Findings reveal social determinants are associated with CVD risk factor differences between Black and White men and between rural and urban residents. It is important for policymakers and the healthcare industry to address these social determinants of health as they try to improve the health of the people they serve.

Keywords: Cardiovascular disease, Men, Rural health, Urban health, African Americans

Introduction

Social determinants of health are increasingly being addressed as a causal factor for racial disparities in health.

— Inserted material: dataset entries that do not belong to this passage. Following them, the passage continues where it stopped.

One subsystem of AGORA2 Helicobacter pylori CCHI 33, a genome-scale metabolic model of Helicobacter pylori CCHI 33, version 2.01: 10 reactions and 8 genes.
Reactions are grouped by the subsystem they have in other AGORA2 strains.

1. 5-Hydroxyisourate amidohydrolase
   5-Hydroxyisourate + H2O <-> 5-Hydroxy-2-oxo-4-ureido-2,5-dihydro-1H-imidazole-5-carboxylate + H+  (cytoplasm)
   Genes: WP_000406671.1 or A608_RS06030 or A608_RS04090

2. Purine nucleoside:orthophosphate ribosyltransferase
   Nebularine + phosphate <-> Purine + alpha-D-Ribose 1-phosphate  (cytoplasm)
   Genes: WP_000725471.1 or WP_000187722.1

3. Purine-Nucleoside Phosphorylase (Guanosine), EC 2.4.2.1, 2.4.2.15
   Guanosine + phosphate <-> Guanine + alpha-D-Ribose 1-phosphate  (cytoplasm)
   Genes: A608_RS08575 or WP_000187722.1 or WP_000725471.1
   Rhea 13236; KEGG R02147; MetaNetX MNXR103345

4. Purine-Nucleoside Phosphorylase (Deoxyguanosine), EC 2.4.2.1, 2.4.2.4
   Deoxyguanosine + phosphate <-> 2-Deoxy-D-ribose 1-phosphate + Guanine  (cytoplasm)
   Genes: A608_RS08575 or WP_000187722.1 or WP_000725471.1
   Rhea 27741; KEGG R01969; MetaNetX MNXR103346

5. Purine-Nucleoside Phosphorylase (Deoxyadenosine), EC 2.4.2.1
   2-deoxyadenosine + phosphate <-> 2-Deoxy-D-ribose 1-phosphate + Adenine  (cytoplasm)
   Genes: A608_RS08575 or WP_000187722.1 or WP_000725471.1
   Rhea 27745; KEGG R02557; MetaNetX MNXR103344

6. Purine-Nucleoside Phosphorylase (Deoxyinosine), EC 2.4.2.1, 2.4.2.4
   Deoxyinosine + phosphate <-> 2-Deoxy-D-ribose 1-phosphate + Hypoxanthine  (cytoplasm)
   Genes: A608_RS08575 or WP_000187722.1 or WP_000725471.1
   Rhea 27753; KEGG R02748; MetaNetX MNXR103348

7. Purine-Nucleoside Phosphorylase (Inosine), EC 2.4.2.1, 2.4.2.15
   Inosine + phosphate <-> Hypoxanthine + alpha-D-Ribose 1-phosphate  (cytoplasm)
   Genes: A608_RS08575 or WP_000187722.1 or WP_000725471.1
   Rhea 27649; KEGG R01863; MetaNetX MNXR103347

8. 5-Ureido-4-imidazole carboxylate hydrolase
   5-Ureido-4-imidazole carboxylate + H2O + 2 H+ <-> 4-Amino-5-imidazolecarboxylic acid + CO2 + Ammonium  (cytoplasm)
   Genes: A608_RS03000

9. Ureidoglycine aminohydrolase, EC 3.5.3.26
   H2O + Ureidoglycine <-> Ammonium + (-)-Ureidoglycolate  (cytoplasm)
   Genes: A608_RS03000
   MetaNetX MNXR84385

10. Xanthine phosphoribosyltransferase, reversible, EC 2.4.2.22, 2.4.2.8
   Diphosphate + Xanthosine 5-phosphate <-> 5-Phospho-alpha-D-ribose 1-diphosphate + Xanthine  (cytoplasm)
   Genes: A608_RS06785
   MetaNetX MNXR70076

Genes: WP_000406671.1, A608_RS06030, A608_RS04090, WP_000725471.1, WP_000187722.1, A608_RS08575, A608_RS03000, A608_RS06785

Subsystem: Purine catabolism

Social determinants of health include, but are not limited to, the conditions in which people are born, grow, live, work and age, including health care systems. Moreover, social determinants have been categorized in terms of: health status, health behavior, and health care [1]. More specifically, studies have shown that the above mentioned social determinants also affect cardiovascular diseases and their risk factors [2]. Social determinants of cardiovascular disease (CVD) health status such as socioeconomic status (SES), general stress, experience of racial discrimination, and stress due to racial discrimination are examined in this paper. SES includes level of education, employment status and level of income. Few studies have looked at the effects of social determinants in rural and urban communities; and none have assessed the effects of social determinants on health status differences between Black and White men residing in rural and urban locations. The purpose of this study is to examine the effects of specified social determinants of health status on cardiovascular health among Black and White men residing in rural and urban Georgia.

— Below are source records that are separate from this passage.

One subsystem of 1261064.4 (emmamglass/bacterialvaginosis_interactions), a genome-scale metabolic model of Gardnerella vaginalis JCP8066: 3 reactions and 5 genes.
The model file names no subsystems; reactions are grouped by the subsystem or pathway that their identifiers have in BiGG, VMH, KEGG or MetaCyc.

1. Udp-N-Acetylmuramoyl-L-Alanyl-D-Glutamate:(L)-Meso-2,6-Diaminoheptanedioate Gamma-Ligase (Adp-Forming), EC 6.3.2.13
   meso-2,6-Diaminopimelate + UDP-N-acetylmuramoyl-L-alanyl-D-glutamate + ATP → UDP-N-acetylmuramoyl-L-alanyl-D-gamma-glutamyl-meso-2-6-diaminopimelate + ADP + Phosphate + H+  (cytosol)
   Genes: pacd:EGX94_09825 or blo:BL1356

2. UDP-N-acetylmuramoyl-L-alanyl-D-glutamyl-meso-2,6-diaminopimeloyl-D-alanyl-D-alanine synthetase, EC 6.3.2.10, 6.3.2.15
   ATP + Ala-Ala + UDP-N-acetylmuramoyl-L-alanyl-D-gamma-glutamyl-meso-2-6-diaminopimelate ⇌ ADP + Phosphate + H+ + UDP-N-acetylmuramoyl-L-alanyl-D-glutamyl-6-carboxy-L-lysyl-D-alanyl- D-alanine  (cytosol)
   Genes: slac:SKTS_14590 or gvh:HMPREF9231_1087

3. N-Succinyl-LL-2,6-diaminoheptanedioate amidohydrolase, EC 3.5.1.18
   N-Succinyl-L-2,6-diaminopimelate + H2O ⇌ LL-2,6-Diaminopimelate + Succinate  (cytosol)
   Genes: sgo:SGO_0459

Genes: pacd:EGX94_09825, blo:BL1356, sgo:SGO_0459, slac:SKTS_14590, gvh:HMPREF9231_1087

Subsystem: Lysine biosynthesis
401. HMR_6173
   HCO3- [cytosol] + prostaglandin B2 [extracellular] + S-glutathionyl-2-4-dinitrobenzene [cytosol] <=> HCO3- [extracellular] + prostaglandin B2 [cytosol] + S-glutathionyl-2-4-dinitrobenzene [extracellular]
   Genes: SLCO1B1
   Evidence: PMID 14579113, 11076396

402. HMR_6174
   HCO3- [cytosol] + prostaglandin B2 [extracellular] + S-glutathionyl-ethacrynic acid [cytosol] <=> HCO3- [extracellular] + prostaglandin B2 [cytosol] + S-glutathionyl-ethacrynic acid [extracellular]
   Genes: SLCO1B1
   Evidence: PMID 14579113, 11076396

403. HMR_6176
   HCO3- [cytosol] + prostaglandin C1 [extracellular] + S-glutathionyl-2-4-dinitrobenzene [cytosol] <=> HCO3- [extracellular] + prostaglandin C1 [cytosol] + S-glutathionyl-2-4-dinitrobenzene [extracellular]
   Genes: SLCO1B1
   Evidence: PMID 14579113, 11076396

404. HMR_6177
   HCO3- [cytosol] + prostaglandin C1 [extracellular] + S-glutathionyl-ethacrynic acid [cytosol] <=> HCO3- [extracellular] + prostaglandin C1 [cytosol] + S-glutathionyl-ethacrynic acid [extracellular]
   Genes: SLCO1B1
   Evidence: PMID 14579113, 11076396

405. HMR_6179
   HCO3- [cytosol] + prostaglandin C2 [extracellular] + S-glutathionyl-2-4-dinitrobenzene [cytosol] <=> HCO3- [extracellular] + prostaglandin C2 [cytosol] + S-glutathionyl-2-4-dinitrobenzene [extracellular]
   Genes: SLCO1B1
   Evidence: PMID 14579113, 11076396

406. HMR_6180
   HCO3- [cytosol] + prostaglandin C2 [extracellular] + S-glutathionyl-ethacrynic acid [cytosol] <=> HCO3- [extracellular] + prostaglandin C2 [cytosol] + S-glutathionyl-ethacrynic acid [extracellular]
   Genes: SLCO1B1
   Evidence: PMID 14579113, 11076396

407. HMR_6182
   HCO3- [cytosol] + prostaglandin D1 [extracellular] + S-glutathionyl-2-4-dinitrobenzene [cytosol] <=> HCO3- [extracellular] + prostaglandin D1 [cytosol] + S-glutathionyl-2-4-dinitrobenzene [extracellular]
   Genes: SLCO1B1
   Evidence: PMID 14579113, 11076396

408. HMR_6183
   HCO3- [cytosol] + prostaglandin D1 [extracellular] + S-glutathionyl-ethacrynic acid [cytosol] <=> HCO3- [extracellular] + prostaglandin D1 [cytosol] + S-glutathionyl-ethacrynic acid [extracellular]
   Genes: SLCO1B1
   Evidence: PMID 14579113, 11076396

409. HMR_6185
   HCO3- [cytosol] + prostaglandin D2 [extracellular] + S-glutathionyl-2-4-dinitrobenzene [cytosol] <=> HCO3- [extracellular] + prostaglandin D2 [cytosol] + S-glutathionyl-2-4-dinitrobenzene [extracellular]
   Genes: SLCO1B1
   Evidence: PMID 14579113, 11076396

410. HMR_6186
   HCO3- [cytosol] + prostaglandin D2 [extracellular] + S-glutathionyl-ethacrynic acid [cytosol] <=> HCO3- [extracellular] + prostaglandin D2 [cytosol] + S-glutathionyl-ethacrynic acid [extracellular]
   Genes: SLCO1B1
   Evidence: PMID 14579113, 11076396

411. HMR_6188
   HCO3- [cytosol] + prostaglandin D3 [extracellular] + S-glutathionyl-2-4-dinitrobenzene [cytosol] <=> HCO3- [extracellular] + prostaglandin D3 [cytosol] + S-glutathionyl-2-4-dinitrobenzene [extracellular]
   Genes: SLCO1B1
   Evidence: PMID 14579113, 11076396

412. HMR_6189
   HCO3- [cytosol] + prostaglandin D3 [extracellular] + S-glutathionyl-ethacrynic acid [cytosol] <=> HCO3- [extracellular] + prostaglandin D3 [cytosol] + S-glutathionyl-ethacrynic acid [extracellular]
   Genes: SLCO1B1
   Evidence: PMID 14579113, 11076396

413. HMR_6191
   HCO3- [cytosol] + prostaglandin E1 [extracellular] + S-glutathionyl-2-4-dinitrobenzene [cytosol] <=> HCO3- [extracellular] + prostaglandin E1 [cytosol] + S-glutathionyl-2-4-dinitrobenzene [extracellular]
   Genes: SLCO1B1
   Evidence: PMID 14579113, 11076396

414. HMR_6192
   HCO3- [cytosol] + prostaglandin E1 [extracellular] + S-glutathionyl-ethacrynic acid [cytosol] <=> HCO3- [extracellular] + prostaglandin E1 [cytosol] + S-glutathionyl-ethacrynic acid [extracellular]
   Genes: SLCO1B1
   Evidence: PMID 14579113, 11076396

415. HMR_6194
   HCO3- [cytosol] + prostaglandin E3 [extracellular] + S-glutathionyl-2-4-dinitrobenzene [cytosol] <=> HCO3- [extracellular] + prostaglandin E3 [cytosol] + S-glutathionyl-2-4-dinitrobenzene [extracellular]
   Genes: SLCO1B1
   Evidence: PMID 14579113, 11076396

416. HMR_6195
   HCO3- [cytosol] + prostaglandin E3 [extracellular] + S-glutathionyl-ethacrynic acid [cytosol] <=> HCO3- [extracellular] + prostaglandin E3 [cytosol] + S-glutathionyl-ethacrynic acid [extracellular]
   Genes: SLCO1B1
   Evidence: PMID 14579113, 11076396

417. HMR_6197
   HCO3- [cytosol] + prostaglandin F1alpha [extracellular] + S-glutathionyl-2-4-dinitrobenzene [cytosol] <=> HCO3- [extracellular] + prostaglandin F1alpha [cytosol] + S-glutathionyl-2-4-dinitrobenzene [extracellular]
   Genes: SLCO1B1
   Evidence: PMID 14579113, 11076396

418. HMR_6198
   HCO3- [cytosol] + prostaglandin F1alpha [extracellular] + S-glutathionyl-ethacrynic acid [cytosol] <=> HCO3- [extracellular] + prostaglandin F1alpha [cytosol] + S-glutathionyl-ethacrynic acid [extracellular]
   Genes: SLCO1B1
   Evidence: PMID 14579113, 11076396

419. HMR_6200
   HCO3- [cytosol] + prostaglandin F2alpha [extracellular] + S-glutathionyl-2-4-dinitrobenzene [cytosol] <=> HCO3- [extracellular] + prostaglandin F2alpha [cytosol] + S-glutathionyl-2-4-dinitrobenzene [extracellular]
   Genes: SLCO1B1
   Evidence: PMID 14579113, 11076396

Subjects, materials, and methods

Dataset and participants

Data from the Regional Assessment Health Surveillance Study (RAHSS) were derived from a random telephone survey of a representative sample of Black and White adults residing in 11 counties in Georgia. The instrument used was based on a modified version of the validated Behavioral Risk Factor Surveillance Survey [3] and other validated instruments [4]. Data were collected from 2004-2005. A total of 548 Black and White adult men aged 18-90 years were included in the sample. Rural participants were from four rural counties (Bulloch, Candler, Evans, and Jenkins Counties), while urban participants were from one urban county (Fulton County), all in Georgia. There were a total of 256 rural and 292 urban residents. Participants self-identified as Black (n = 180) or White (n = 368).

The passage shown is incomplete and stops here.